» Exercise description: Go through the listing below and return every line exactly.

*** Dataset content Section Begins ***

LPS lipid A biosynthesis in Streptomyces bauhiniae

Class: Bacterial outer membrane biogenesis. Proteins placed by automatic annotation (unreviewed entries).

Member: UDP-N-acetylglucosamine diphosphorylase (EC 2.7.7.23); glucosamine-1-phosphate N-acetyltransferase (EC 2.3.1.157). Genes: glmU (E5083_23220, A0A4Z1CXQ0)
  N-acetyl-alpha-D-glucosamine 1-phosphate + UTP + H(+) = UDP-N-acetyl-alpha-D-glucosamine + diphosphate [RHEA:13509]
  alpha-D-glucosamine 1-phosphate + acetyl-CoA = N-acetyl-alpha-D-glucosamine 1-phosphate + CoA + H(+) [RHEA:13725]
LPS lipid A biosynthesis in Gulosibacter chungangensis

Class: Bacterial outer membrane biogenesis. Proteins placed by automatic annotation (unreviewed entries).

Member: glucosamine-1-phosphate N-acetyltransferase (EC 2.3.1.157); UDP-N-acetylglucosamine diphosphorylase (EC 2.7.7.23). Genes: glmU (F8O05_08455, A0A7J5BCF1)
  alpha-D-glucosamine 1-phosphate + acetyl-CoA = N-acetyl-alpha-D-glucosamine 1-phosphate + CoA + H(+) [RHEA:13725]
  N-acetyl-alpha-D-glucosamine 1-phosphate + UTP + H(+) = UDP-N-acetyl-alpha-D-glucosamine + diphosphate [RHEA:13509]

*** Dataset content Section Ends ***

» Answer to this task:
LPS lipid A biosynthesis in Streptomyces bauhiniae

Class: Bacterial outer membrane biogenesis. Proteins placed by automatic annotation (unreviewed entries).

Member: UDP-N-acetylglucosamine diphosphorylase (EC 2.7.7.23); glucosamine-1-phosphate N-acetyltransferase (EC 2.3.1.157). Genes: glmU (E5083_23220, A0A4Z1CXQ0)
  N-acetyl-alpha-D-glucosamine 1-phosphate + UTP + H(+) = UDP-N-acetyl-alpha-D-glucosamine + diphosphate [RHEA:13509]
  alpha-D-glucosamine 1-phosphate + acetyl-CoA = N-acetyl-alpha-D-glucosamine 1-phosphate + CoA + H(+) [RHEA:13725]
LPS lipid A biosynthesis in Gulosibacter chungangensis

Class: Bacterial outer membrane biogenesis. Proteins placed by automatic annotation (unreviewed entries).

Member: glucosamine-1-phosphate N-acetyltransferase (EC 2.3.1.157); UDP-N-acetylglucosamine diphosphorylase (EC 2.7.7.23). Genes: glmU (F8O05_08455, A0A7J5BCF1)
  alpha-D-glucosamine 1-phosphate + acetyl-CoA = N-acetyl-alpha-D-glucosamine 1-phosphate + CoA + H(+) [RHEA:13725]
  N-acetyl-alpha-D-glucosamine 1-phosphate + UTP + H(+) = UDP-N-acetyl-alpha-D-glucosamine + diphosphate [RHEA:13509]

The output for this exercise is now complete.